That's not a small distinction when you're working with complex PTSD and chronic nervous system dysfunction.
Stabilization Before Trauma Processing Is Ethical Clinical Work, Not a Delay
Let's address the guilt directly, because it's real and it shows up in supervision constantly.
You have a client sitting across from you who has been carrying something unbearable for years. You know that EMDR can help. You know the protocol. And you're spending sessions teaching them how to pace their breathing and build a containment container. It can feel like you're stalling. Like you're afraid. Like you're not doing the real work.
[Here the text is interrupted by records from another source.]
Pyrimidine metabolism in an organism or community that the file does not name
Subsystem of Pseudomonas_E_iridis_S37_bc32_testmultiplegenomes (TheMEMOLab/SalmonMicrobialGenomeAtlas_SMGA), a genome-scale metabolic model of an organism or community that the file does not name. It holds 45 reactions and 36 genes.
The model file names no subsystems; reactions are grouped by the subsystem or pathway that their identifiers have in BiGG, VMH, KEGG or MetaCyc.

1. ATP 2 deoxy 5 hydroxymethylcytidine 5 diphosphate phosphotransferase, EC 2.7.4.6
   ATP + 2do5hmc5dp → ADP + 2do5hmc5tp  (cytosol)
   Genes: Pseudomonas_E_iridis_S37_bc32__testmultiplegenomes.RAST.CDS.329

2. UDP phosphohydrolase, EC 3.6.1.5, 3.6.1.6
   H2O + UDP → 2 H+ + Phosphate + UMP  (cytosol)
   Genes: Pseudomonas_E_iridis_S37_bc32__testmultiplegenomes.RAST.CDS.4610

3. ATP UMP phosphotransferase, EC 2.7.4.14, 2.7.4.22, 2.7.4.4
   ATP + H+ + UMP ⇌ ADP + UDP  (cytosol)
   Genes: Pseudomonas_E_iridis_S37_bc32__testmultiplegenomes.RAST.CDS.3804

4. Uridine 5 monophosphate phosphohydrolase, EC 3.1.3.5
   H2O + UMP → Phosphate + Uridine  (cytosol)
   Genes: (Pseudomonas_E_iridis_S37_bc32__testmultiplegenomes.RAST.CDS.3776 or Pseudomonas_E_iridis_S37_bc32__testmultiplegenomes.RAST.CDS.5266 or Pseudomonas_E_iridis_S37_bc32__testmultiplegenomes.RAST.CDS.1650) or Pseudomonas_E_iridis_S37_bc32__testmultiplegenomes.RAST.CDS.968 or Pseudomonas_E_iridis_S37_bc32__testmultiplegenomes.RAST.CDS.3776

5. ATP UDP phosphotransferase, EC 2.7.4.6
   ATP + UDP ⇌ ADP + UTP  (cytosol)
   Genes: Pseudomonas_E_iridis_S37_bc32__testmultiplegenomes.RAST.CDS.329

6. UTP ammonia ligase ADP forming, EC 6.3.4.2
   ATP + Ammonium + UTP → 2 H+ + ADP + Phosphate + CTP  (cytosol)
   Genes: Pseudomonas_E_iridis_S37_bc32__testmultiplegenomes.RAST.CDS.3786

7. CTP diphosphohydrolase diphosphate forming, EC 3.6.1.-, 3.6.1.65, 3.6.1.8
   H2O + CTP → 2 H+ + Diphosphate + CMP  (cytosol)
   Genes: Pseudomonas_E_iridis_S37_bc32__testmultiplegenomes.RAST.CDS.752

8. CTP aminohydrolase, EC 3.5.4.13
   H2O + H+ + CTP → Ammonium + UTP  (cytosol)
   Genes: Pseudomonas_E_iridis_S37_bc32__testmultiplegenomes.RAST.CDS.3699

9. UTP L glutamine amido ligase ADP forming, EC 6.3.4.2
   ATP + H2O + L-Glutamine + UTP → 2 H+ + ADP + Phosphate + L-Glutamate + CTP  (cytosol)
   Genes: Pseudomonas_E_iridis_S37_bc32__testmultiplegenomes.RAST.CDS.3786

10. ATP CDP phosphotransferase, EC 2.7.4.6
   ATP + CDP ⇌ ADP + CTP  (cytosol)
   Genes: Pseudomonas_E_iridis_S37_bc32__testmultiplegenomes.RAST.CDS.329

11. Uridine triphosphate pyrophosphohydrolase, EC 3.6.1.19, 3.6.1.8
   H2O + UTP → 2 H+ + Diphosphate + UMP  (cytosol)
   Genes: Pseudomonas_E_iridis_S37_bc32__testmultiplegenomes.RAST.CDS.752

12. Cytidine 5 monophosphate phosphoribohydrolase, EC 3.2.2.10
   H2O + CMP ⇌ Alpha-D-Ribose 5-phosphate + Cytosine  (cytosol)
   Genes: Pseudomonas_E_iridis_S37_bc32__testmultiplegenomes.RAST.CDS.1601

13. Cytosine aminohydrolase, EC 3.5.4.1
   H2O + H+ + Cytosine → Ammonium + Uracil  (cytosol)
   Genes: Pseudomonas_E_iridis_S37_bc32__testmultiplegenomes.RAST.CDS.1224

14. UMP diphosphate phospho alpha D ribosyltransferase, EC 2.4.2.9
   5-Phospho-alpha-D-ribose 1-diphosphate + Uracil → H+ + Diphosphate + UMP  (cytosol)
   Genes: Pseudomonas_E_iridis_S37_bc32__testmultiplegenomes.RAST.CDS.5409 and Pseudomonas_E_iridis_S37_bc32__testmultiplegenomes.RAST.CDS.196

15. 5 6 Dihydrouracil NAD plus oxidoreductase, EC 1.3.1.1
   NAD+ + 5,6-dihydrouracil ⇌ H+ + NADH + Uracil  (cytosol)
   Genes: Pseudomonas_E_iridis_S37_bc32__testmultiplegenomes.RAST.CDS.2596 or Pseudomonas_E_iridis_S37_bc32__testmultiplegenomes.RAST.CDS.2595

16. Cytidine 5 monophosphate phosphohydrolase, EC 3.1.3.5, 3.1.3.91
   H2O + CMP → Phosphate + Cytidine  (cytosol)
   Genes: (Pseudomonas_E_iridis_S37_bc32__testmultiplegenomes.RAST.CDS.3776 or Pseudomonas_E_iridis_S37_bc32__testmultiplegenomes.RAST.CDS.5266 or Pseudomonas_E_iridis_S37_bc32__testmultiplegenomes.RAST.CDS.1650) or Pseudomonas_E_iridis_S37_bc32__testmultiplegenomes.RAST.CDS.968 or Pseudomonas_E_iridis_S37_bc32__testmultiplegenomes.RAST.CDS.3776

17. ATP CMP phosphotransferase, EC 2.7.4.14, 2.7.4.25
   ATP + H+ + CMP ⇌ ADP + CDP  (cytosol)
   Genes: Pseudomonas_E_iridis_S37_bc32__testmultiplegenomes.RAST.CDS.908

18. CDP phosphohydrolase, EC 3.6.1.5, 3.6.1.6
   H2O + CDP → 2 H+ + Phosphate + CMP  (cytosol)
   Genes: Pseudomonas_E_iridis_S37_bc32__testmultiplegenomes.RAST.CDS.4610

19. 2 Deoxycytidine diphosphate oxidized thioredoxin 2 oxidoreductase, EC 1.17.4.1
   CDP + Reduced thioredoxin → H2O + DCDP + Oxidized thioredoxin  (cytosol)
   Genes: Pseudomonas_E_iridis_S37_bc32__testmultiplegenomes.RAST.CDS.654 or Pseudomonas_E_iridis_S37_bc32__testmultiplegenomes.RAST.CDS.722

20. ATP dCMP phosphotransferase, EC 2.7.4.14, 2.7.4.25
   ATP + H+ + DCMP ⇌ ADP + DCDP  (cytosol)
   Genes: Pseudomonas_E_iridis_S37_bc32__testmultiplegenomes.RAST.CDS.908

21. ATP dCDP phosphotransferase, EC 2.7.4.6
   ATP + DCDP ⇌ ADP + DCTP  (cytosol)
   Genes: Pseudomonas_E_iridis_S37_bc32__testmultiplegenomes.RAST.CDS.329

22. dCTP aminohydrolase, EC 3.5.4.13
   H2O + H+ + DCTP → Ammonium + DUTP  (cytosol)
   Genes: Pseudomonas_E_iridis_S37_bc32__testmultiplegenomes.RAST.CDS.3699

23. dUTP nucleotidohydrolase, EC 3.6.1.19, 3.6.1.23
   H2O + DUTP → 2 H+ + Diphosphate + DUMP  (cytosol)
   Genes: Pseudomonas_E_iridis_S37_bc32__testmultiplegenomes.RAST.CDS.5141

24. ATP dUMP phosphotransferase, EC 2.7.4.4, 2.7.4.9
   ATP + H+ + DUMP ⇌ ADP + DUDP  (cytosol)
   Genes: Pseudomonas_E_iridis_S37_bc32__testmultiplegenomes.RAST.CDS.824

25. ATP dUDP phosphotransferase, EC 2.7.4.6
   ATP + DUDP ⇌ ADP + DUTP  (cytosol)
   Genes: Pseudomonas_E_iridis_S37_bc32__testmultiplegenomes.RAST.CDS.329

26. 5 10 Methylenetetrahydrofolate dUMP C methyltransferase, EC 2.1.1.45
   5,10-Methylenetetrahydrofolate + DUMP → 7,8-Dihydrofolate + DTMP  (cytosol)
   Genes: Pseudomonas_E_iridis_S37_bc32__testmultiplegenomes.RAST.CDS.5346

27. Thymidylate 5 phosphohydrolase, EC 3.1.3.35, 3.1.3.5
   H2O + DTMP → Phosphate + Thymidine  (cytosol)
   Genes: (Pseudomonas_E_iridis_S37_bc32__testmultiplegenomes.RAST.CDS.5266 or Pseudomonas_E_iridis_S37_bc32__testmultiplegenomes.RAST.CDS.1650 or Pseudomonas_E_iridis_S37_bc32__testmultiplegenomes.RAST.CDS.3776) or Pseudomonas_E_iridis_S37_bc32__testmultiplegenomes.RAST.CDS.968 or Pseudomonas_E_iridis_S37_bc32__testmultiplegenomes.RAST.CDS.3776

28. thymidine phosphate deoxy alpha D ribosyltransferase, EC 2.4.2.2, 2.4.2.4
   Phosphate + Thymidine ⇌ Thymine + 2-Deoxy-D-ribose 1-phosphate  (cytosol)
   Genes: Pseudomonas_E_iridis_S37_bc32__testmultiplegenomes.RAST.CDS.4137

29. ATP dTMP phosphotransferase, EC 2.7.4.12, 2.7.4.13, 2.7.4.9
   ATP + H+ + DTMP ⇌ ADP + DTDP  (cytosol)
   Genes: Pseudomonas_E_iridis_S37_bc32__testmultiplegenomes.RAST.CDS.824

30. ATP dTDP phosphotransferase, EC 2.7.4.6
   ATP + DTDP ⇌ ADP + DTTP  (cytosol)
   Genes: Pseudomonas_E_iridis_S37_bc32__testmultiplegenomes.RAST.CDS.329

31. 2 Deoxyuridine 5 monophosphate phosphohydrolase, EC 3.1.3.5
   H2O + DUMP → Phosphate + Deoxyuridine  (cytosol)
   Genes: Pseudomonas_E_iridis_S37_bc32__testmultiplegenomes.RAST.CDS.3776 or Pseudomonas_E_iridis_S37_bc32__testmultiplegenomes.RAST.CDS.3776 or Pseudomonas_E_iridis_S37_bc32__testmultiplegenomes.RAST.CDS.968 or (Pseudomonas_E_iridis_S37_bc32__testmultiplegenomes.RAST.CDS.3776 or Pseudomonas_E_iridis_S37_bc32__testmultiplegenomes.RAST.CDS.5266 or Pseudomonas_E_iridis_S37_bc32__testmultiplegenomes.RAST.CDS.1650)

32. NADPH oxidized thioredoxin oxidoreductase, EC 1.6.4.5, 1.8.1.9
   H+ + NADPH + Oxidized thioredoxin ⇌ NADP+ + Reduced thioredoxin  (cytosol)
   Genes: Pseudomonas_E_iridis_S37_bc32__testmultiplegenomes.RAST.CDS.3521 or Pseudomonas_E_iridis_S37_bc32__testmultiplegenomes.RAST.CDS.4035

33. 2 Deoxyuridine 5 diphosphate oxidized thioredoxin 2 oxidoreductase, EC 1.17.4.1
   UDP + Reduced thioredoxin → H2O + DUDP + Oxidized thioredoxin  (cytosol)
   Genes: Pseudomonas_E_iridis_S37_bc32__testmultiplegenomes.RAST.CDS.654 or Pseudomonas_E_iridis_S37_bc32__testmultiplegenomes.RAST.CDS.722

34. hydrogen carbonate L glutamine amido ligase ADP forming carbamate phosphorylating, EC 6.3.5.5
   2 ATP + H2O + L-Glutamine + Bicarbonate → 2 H+ + 2 ADP + Phosphate + L-Glutamate + Carbamoyl phosphate  (cytosol)
   Genes: Pseudomonas_E_iridis_S37_bc32__testmultiplegenomes.RAST.CDS.4158 and Pseudomonas_E_iridis_S37_bc32__testmultiplegenomes.RAST.CDS.4159

35. carbamoyl phosphate L aspartate carbamoyltransferase, EC 2.1.3.2
   Carbamoyl phosphate + L-Aspartate → H+ + Phosphate + N-Carbamoyl-L-aspartate  (cytosol)
   Genes: Pseudomonas_E_iridis_S37_bc32__testmultiplegenomes.RAST.CDS.5408

36. S dihydroorotate amidohydrolase, EC 3.5.2.3
   H2O + dhor_S ⇌ H+ + N-Carbamoyl-L-aspartate  (cytosol)
   Genes: Pseudomonas_E_iridis_S37_bc32__testmultiplegenomes.RAST.CDS.5023 or Pseudomonas_E_iridis_S37_bc32__testmultiplegenomes.RAST.CDS.5407 or Pseudomonas_E_iridis_S37_bc32__testmultiplegenomes.RAST.CDS.423

37. P1 P4 bis5 uridyl tetraphosphate uridylohydrolase, EC 3.6.1.17
   H2O + up4g → H+ + UMP + UTP  (cytosol)
   Genes: Pseudomonas_E_iridis_S37_bc32__testmultiplegenomes.RAST.CDS.5617

38. 5 Methylcytosine aminohydrolase, EC 3.5.4.1
   H2O + H+ + 5mtc → Ammonium + Thymine  (cytosol)
   Genes: Pseudomonas_E_iridis_S37_bc32__testmultiplegenomes.RAST.CDS.1224

39. 2 Deoxycytidine 5 monophosphate phosphohydrolase, EC 3.1.3.-, 3.1.3.5
   H2O + DCMP → Phosphate + Deoxycytidine  (cytosol)
   Genes: Pseudomonas_E_iridis_S37_bc32__testmultiplegenomes.RAST.CDS.3776 or Pseudomonas_E_iridis_S37_bc32__testmultiplegenomes.RAST.CDS.968 or (Pseudomonas_E_iridis_S37_bc32__testmultiplegenomes.RAST.CDS.1650 or Pseudomonas_E_iridis_S37_bc32__testmultiplegenomes.RAST.CDS.5266 or Pseudomonas_E_iridis_S37_bc32__testmultiplegenomes.RAST.CDS.3776)

40. Orotidine 5 phosphate diphosphate phospho alpha D ribosyl transferase, EC 2.4.2.10
   5-Phospho-alpha-D-ribose 1-diphosphate + Orotate → H+ + Diphosphate + Orotidine 5'-phosphate  (cytosol)
   Genes: Pseudomonas_E_iridis_S37_bc32__testmultiplegenomes.RAST.CDS.5138

41. orotidine 5 phosphate carboxy lyase UMP forming, EC 4.1.1.23
   H+ + Orotidine 5'-phosphate → CO2 + UMP  (cytosol)
   Genes: Pseudomonas_E_iridis_S37_bc32__testmultiplegenomes.RAST.CDS.774

42. 5 6 Dihydrouracil amidohydrolase, EC 3.5.2.2
   H2O + 5,6-dihydrouracil → H+ + N-Carbamoyl-beta-alanine  (cytosol)
   Genes: Pseudomonas_E_iridis_S37_bc32__testmultiplegenomes.RAST.CDS.2594

43. N Carbamoyl beta alanine amidohydrolase, EC 3.5.1.6
   H2O + 2 H+ + N-Carbamoyl-beta-alanine → CO2 + Ammonium + Beta-Alanine  (cytosol)
   Genes: Pseudomonas_E_iridis_S37_bc32__testmultiplegenomes.RAST.CDS.2592

44. 5 6 Dihydrothymine amidohydrolase, EC 3.5.2.2
   H2O + 5,6-Dihydrothymine → H+ + 3-Ureidoisobutyrate  (cytosol)
   Genes: Pseudomonas_E_iridis_S37_bc32__testmultiplegenomes.RAST.CDS.2594

45. 3 Ureidoisobutyrate amidohydrolase, EC 3.5.1.6
   H2O + 2 H+ + 3-Ureidoisobutyrate → CO2 + Ammonium + L-3-Amino-isobutanoate  (cytosol)
   Genes: Pseudomonas_E_iridis_S37_bc32__testmultiplegenomes.RAST.CDS.2592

You're not stalling. You're practicing phase-oriented trauma treatment as it was designed to be practiced.
The research on complex trauma treatment is clear: clients with significant dysregulation, dissociation, and narrow windows of tolerance require stabilization before reprocessing not because reprocessing is unavailable to them, but because without stabilization, reprocessing often re-traumatizes rather than heals. The traumatic material activates without sufficient capacity to integrate it. The nervous system gets flooded and the client learns that treatment isn't safe.
Stabilization before trauma processing isn't a delay. It's the foundation that makes processing possible. It also protects clinicians from vicarious traumatization by keeping sessions within a manageable range for both people in the room.
There's also this: when clients leave a stabilization-focused session feeling genuinely more regulated, more capable, more understood, they come back. When they leave a processing session having been overwhelmed, they often don't.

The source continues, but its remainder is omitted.